Ils sont d’abord cinq, puis dix, puis cinquante. Tous courent vers la même cible : un jeune homme aux cheveux longs, un appareil photo autour du cou. Pris au piège au milieu d’une foule de citoyens ivres de haine, il passe de mains en mains, roué de coups, traîné par terre, tiré par les cheveux. L’agression dure plusieurs minutes, insoutenable, avant que les quelques policiers présents n’interviennent et ne mettent fin à ce qui ressemble à un lynchage collectif en bonne et due forme.
Photographe ? Révolutionnaire ? Egyptien ou étranger ? On ignore tout de cette victime, hormis le fait qu’elle représente une menace évidente pour ses agresseurs. « Appareil photo et cheveux longs ! Il a le profil type des gens accusés par les médias de comploter contre l’Egypte ou d’être des terroristes ! Aujourd’hui, ce n’est pas seulement la police ou l’armée qui attaque, ce sont aussi les citoyens.

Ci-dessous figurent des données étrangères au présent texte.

Basal transcription factors - Cutaneotrichosporon cavernicola
KEGG pathway ccac03022
Organism: Cutaneotrichosporon cavernicola (Eukaryotes > Fungi > Basidiomycetes > Tremellomycetes)
Class: Genetic Information Processing > Transcription

[Genes]
* TOA1 (CcaHIS019_0311230): uncharacterized protein [K03122]
* toa2 (CcaHIS019_0501240): uncharacterized protein [K03123]
* SUA7 (CcaHIS019_0501080): uncharacterized protein [K03124]
* tbp1 (CcaHIS019_0600510): uncharacterized protein [K03120]
* CcaverHIS019_0704450 (CcaHIS019_0704450): uncharacterized protein [K23358; EC 2.3.1.48]
* CcaverHIS019_0208510 (CcaHIS019_0208510): uncharacterized protein [K03128]
* CcaverHIS019_0500710 (CcaHIS019_0500710): uncharacterized protein [K03134]
* TAF5 (CcaHIS019_0603140): uncharacterized protein [K03130]
* taf6 (CcaHIS019_0505470): uncharacterized protein [K03131]
* TAF9 (CcaHIS019_0511100): uncharacterized protein [K03133]
* TAF11 (CcaHIS019_0505650): uncharacterized protein [K03135]
* CcaverHIS019_0704210 (CcaHIS019_0704210): uncharacterized protein [K03136]
* CcaverHIS019_0411010 (CcaHIS019_0411010): uncharacterized protein [K03137]
* TFG1 (CcaHIS019_0704770): uncharacterized protein [K03138]
* CcaverHIS019_0410900 (CcaHIS019_0410900): uncharacterized protein [K03139; EC 5.6.2.-]
* TFB1 (CcaHIS019_0308190): uncharacterized protein [K03141]
* CcaverHIS019_0408670 (CcaHIS019_0408670): uncharacterized protein [K03142]
* TFB4 (CcaHIS019_0103510): uncharacterized protein [K03143]
* TFB2 (CcaHIS019_0506950): uncharacterized protein [K03144]
* SSL2 (CcaHIS019_0101330): uncharacterized protein [K10843; EC 5.6.2.4]
* RAD3 (CcaHIS019_0400370): uncharacterized protein [K10844; EC 5.6.2.3]
* CcaverHIS019_0107580 (CcaHIS019_0107580): uncharacterized protein [K10845]
* KIN28 (CcaHIS019_0206760): uncharacterized protein [K02202; EC 2.7.11.22, 2.7.11.23]
* TFB3 (CcaHIS019_0601630): uncharacterized protein [K10842]
* CcaverHIS019_0408720 (CcaHIS019_0408720): uncharacterized protein [K06634]
# Valine, leucine and isoleucine biosynthesis - Photobacterium piscicola
KEGG pathway ppil00290
Organism: Photobacterium piscicola (Prokaryotes > Bacteria > other Gammaproteobacteria > Photobacterium)
Only part of this genome's gene assignments is listed here.
Class: Metabolism > Amino acid metabolism

Valine/isoleucine biosynthesis, pyruvate => valine / 2-oxobutanoate => isoleucine (module M00019, complete in this genome):
(1) Pyruvate => (S)-2-Acetolactate. (S)-2-Acetolactate + CO2 <=> 2 Pyruvate (R00226, EC 2.2.1.6). Catalysed by acetolactate synthase I/III small subunit: ilvN (ACJZU6_14350); acetolactate synthase II small subunit: ilvM (ACJZU6_01555).
(2) (S)-2-Acetolactate <=> 3-Hydroxy-3-methyl-2-oxobutanoic acid (R05071, EC 1.1.1.86). Catalysed by ketol-acid reductoisomerase: ilvC (ACJZU6_01865).
(3) 3-Hydroxy-3-methyl-2-oxobutanoic acid <=> (R)-2,3-Dihydroxy-3-methylbutanoate. (R)-2,3-Dihydroxy-3-methylbutanoate + NADP+ <=> 3-Hydroxy-3-methyl-2-oxobutanoic acid + NADPH + H+ (R04440, EC 1.1.1.86). Catalysed by ketol-acid reductoisomerase: ilvC.
Alternative to steps 2-3: (S)-2-Acetolactate => (R)-2,3-Dihydroxy-3-methylbutanoate. (R)-2,3-Dihydroxy-3-methylbutanoate + NADP+ <=> (S)-2-Acetolactate + NADPH + H+ (R04439, EC 1.1.1.86). Catalysed by ketol-acid reductoisomerase: ilvC.
(4) (R)-2,3-Dihydroxy-3-methylbutanoate => 3-Methyl-2-oxobutanoic acid. (R)-2,3-Dihydroxy-3-methylbutanoate <=> 3-Methyl-2-oxobutanoic acid + H2O (R04441, EC 4.2.1.9). Catalysed by dihydroxy-acid dehydratase: ilvD (ACJZU6_01565).
(5) 3-Methyl-2-oxobutanoic acid => L-Valine. L-Valine + 2-Oxoglutarate <=> 3-Methyl-2-oxobutanoic acid + L-Glutamate (R01214, EC 2.6.1.42). Catalysed by branched-chain amino acid aminotransferase: ilvE (ACJZU6_01560).
(6) New starting compound: 2-Oxobutanoate => (S)-2-Aceto-2-hydroxybutanoate. Pyruvate + 2-Oxobutanoate <=> (S)-2-Aceto-2-hydroxybutanoate + CO2 (R08648, EC 2.2.1.6). Catalysed by acetolactate synthase I/III small subunit: ilvN; acetolactate synthase II small subunit: ilvM.
(7) (S)-2-Aceto-2-hydroxybutanoate <=> (R)-3-Hydroxy-3-methyl-2-oxopentanoate (R05069, EC 1.1.1.86). Catalysed by ketol-acid reductoisomerase: ilvC.
(8) (R)-3-Hydroxy-3-methyl-2-oxopentanoate <=> (R)-2,3-Dihydroxy-3-methylpentanoate. (R)-2,3-Dihydroxy-3-methylpentanoate + NADP+ <=> (R)-3-Hydroxy-3-methyl-2-oxopentanoate + NADPH + H+ (R05068, EC 1.1.1.86). Catalysed by ketol-acid reductoisomerase: ilvC.
(9) (R)-2,3-Dihydroxy-3-methylpentanoate => (S)-3-Methyl-2-oxopentanoic acid. (R)-2,3-Dihydroxy-3-methylpentanoate <=> (S)-3-Methyl-2-oxopentanoic acid + H2O (R05070, EC 4.2.1.9). Catalysed by dihydroxy-acid dehydratase: ilvD.
(10) (S)-3-Methyl-2-oxopentanoic acid => L-Isoleucine. L-Isoleucine + 2-Oxoglutarate <=> (S)-3-Methyl-2-oxopentanoic acid + L-Glutamate (R02199, EC 2.6.1.42). Catalysed by branched-chain amino acid aminotransferase: ilvE.

Leucine biosynthesis, 2-oxoisovalerate => 2-oxoisocaproate (module M00432, complete in this genome):
(1) 3-Methyl-2-oxobutanoic acid + Acetyl-CoA => alpha-Isopropylmalate. alpha-Isopropylmalate + CoA <=> Acetyl-CoA + 3-Methyl-2-oxobutanoic acid + H2O (R01213, EC 2.3.3.13). Catalysed by 2-isopropylmalate synthase: leuA (ACJZU6_14370).
(2) alpha-Isopropylmalate <=> (2R,3S)-3-Isopropylmalate. alpha-Isopropylmalate <=> 2-Isopropylmaleate + H2O (R03968, EC 4.2.1.33). Catalysed by 3-isopropylmalate/(R)-2-methylmalate dehydratase large subunit: leuC (ACJZU6_14380); 3-isopropylmalate/(R)-2-methylmalate dehydratase small subunit: leuD (ACJZU6_14385). Then: (2R,3S)-3-Isopropylmalate <=> 2-Isopropylmaleate + H2O (R04001, EC 4.2.1.33). Catalysed by 3-isopropylmalate/(R)-2-methylmalate dehydratase large subunit: leuC; 3-isopropylmalate/(R)-2-methylmalate dehydratase small subunit: leuD.
(3) (2R,3S)-3-Isopropylmalate => 4-Methyl-2-oxopentanoate. (2R,3S)-3-Isopropylmalate + NAD+ <=> (2S)-2-Isopropyl-3-oxosuccinate + NADH + H+ (R04426, EC 1.1.1.85). Catalysed by 3-isopropylmalate dehydrogenase: leuB (ACJZU6_14375). Then: 4-Methyl-2-oxopentanoate + CO2 <=> (2S)-2-Isopropyl-3-oxosuccinate (R01652). Non-enzymatic.

Isoleucine biosynthesis, pyruvate => 2-oxobutanoate (module M00535, partly present):
(1) Pyruvate => (R)-2-Methylmalate. Reaction R07399. No gene of this genome is placed on this step.
(2) (R)-2-Methylmalate => 2-Methylmaleate. (R)-2-Methylmalate <=> 2-Methylmaleate + H2O (R03896, EC 4.2.1.35). Catalysed by 3-isopropylmalate/(R)-2-methylmalate dehydratase large subunit: leuC; 3-isopropylmalate/(R)-2-methylmalate dehydratase small subunit: leuD.
(3) 2-Methylmaleate => D-erythro-3-Methylmalate. 2-Methylmaleate + H2O <=> D-erythro-3-Methylmalate (R03898, EC 4.2.1.35). Catalysed by 3-isopropylmalate/(R)-2-methylmalate dehydratase large subunit: leuC; 3-isopropylmalate/(R)-2-methylmalate dehydratase small subunit: leuD.
(4) D-erythro-3-Methylmalate => 2-Oxobutanoate. 2-Oxobutanoate + CO2 + NADH + H+ <=> D-erythro-3-Methylmalate + NAD+ (R00994, EC 1.1.1.85). Catalysed by 3-isopropylmalate dehydrogenase: leuB.

Further reactions:
L-Threonine => 2-Oxobutanoate. L-Threonine <=> 2-Oxobutanoate + Ammonia (R00996, EC 4.3.1.19). Catalysed by threonine dehydratase: ilvA (ACJZU6_01570).
3-Methyl-2-oxobutanoic acid <=> L-Valine. L-Valine + Pyruvate <=> 3-Methyl-2-oxobutanoic acid + L-Alanine (R01215, EC 2.6.1.66). Catalysed by alanine-synthesizing transaminase: ACJZU6_06140.
L-Leucine <=> 4-Methyl-2-oxopentanoate. L-Leucine + 2-Oxoglutarate <=> 4-Methyl-2-oxopentanoate + L-Glutamate (R01090, EC 2.6.1.42). Catalysed by branched-chain amino acid aminotransferase: ilvE.

Modules complete in this genome:
Valine/isoleucine biosynthesis, pyruvate => valine / 2-oxobutanoate => isoleucine (M00019)
Isoleucine biosynthesis, threonine => 2-oxobutanoate => isoleucine (M00570)
Leucine biosynthesis, 2-oxoisovalerate => 2-oxoisocaproate (M00432)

Ils ont perdu leur humanité ! »
Effondrée, Naïra regarde la scène depuis le premier étage d’un immeuble du quartier de Borsa au cœur du Caire, où elle s’est réfugiée avec quelques amis manifestants et journalistes. Agée de 27 ans, la jeune femme participe à toutes les manifestations depuis le début de la révolution. Elle n’imaginait pas un troisième anniversaire aussi belliqueux. (...)
Les jeunes révolutionnaires n’avaient pas choisi le 25 janvier au hasard. Jour de la fête de la police, ils descendaient dans les rues pour demander « du pain, de la liberté, de la justice sociale » et la fin de l’Etat policier de Moubarak. Trois ans plus tard, l’anniversaire a un goût amer. (...)
Depuis le renversement du président Frère musulman Mohamed Morsi par l’armée en juillet 2013, le ministère de l’intérieur, avec l’assentiment des militaires aux manettes, a retrouvé de sa superbe. La police s’attaque sans relâche et dans un esprit de revanche non dissimulé à toute forme d’opposition. Une répression aveugle soutenue par une large frange de la population, galvanisée par une rhétorique d’incitation à la haine et à la xénophobie diffusée par la quasi-totalité des médias. (...)
« La situation est pire que pendant les 18 jours d’affrontements contre les forces de Moubarak. Car, aujourd’hui, le régime militaire est soutenu par le peuple. Je ne peux pas dire que je suis contre le général Al-Sissi dans la rue », explique Talal, manifestant d’une vingtaine d’années, évoquant le tendance aujourd’hui partagée par beaucoup d’Egyptiens à jouer le rôle de « l’honorable citoyen ». C’est-à-dire dénoncer les personnes soupçonnées d’œuvrer contre le régime et les remettre gentiment dans les mains de la police.
54 MORTS
La nuit est tombée sur le centre-ville alors que des rixes éclataient entre pro-Sissi et opposants. Parmi les sympathisants du régime, on comptait bon nombre de policiers en civil, bien souvent armés de pistolets. Les médias égyptiens, fidèles à leur rengaine, ont accusé les manifestants Frères musulmans d’être à l’initiative des violences. (...)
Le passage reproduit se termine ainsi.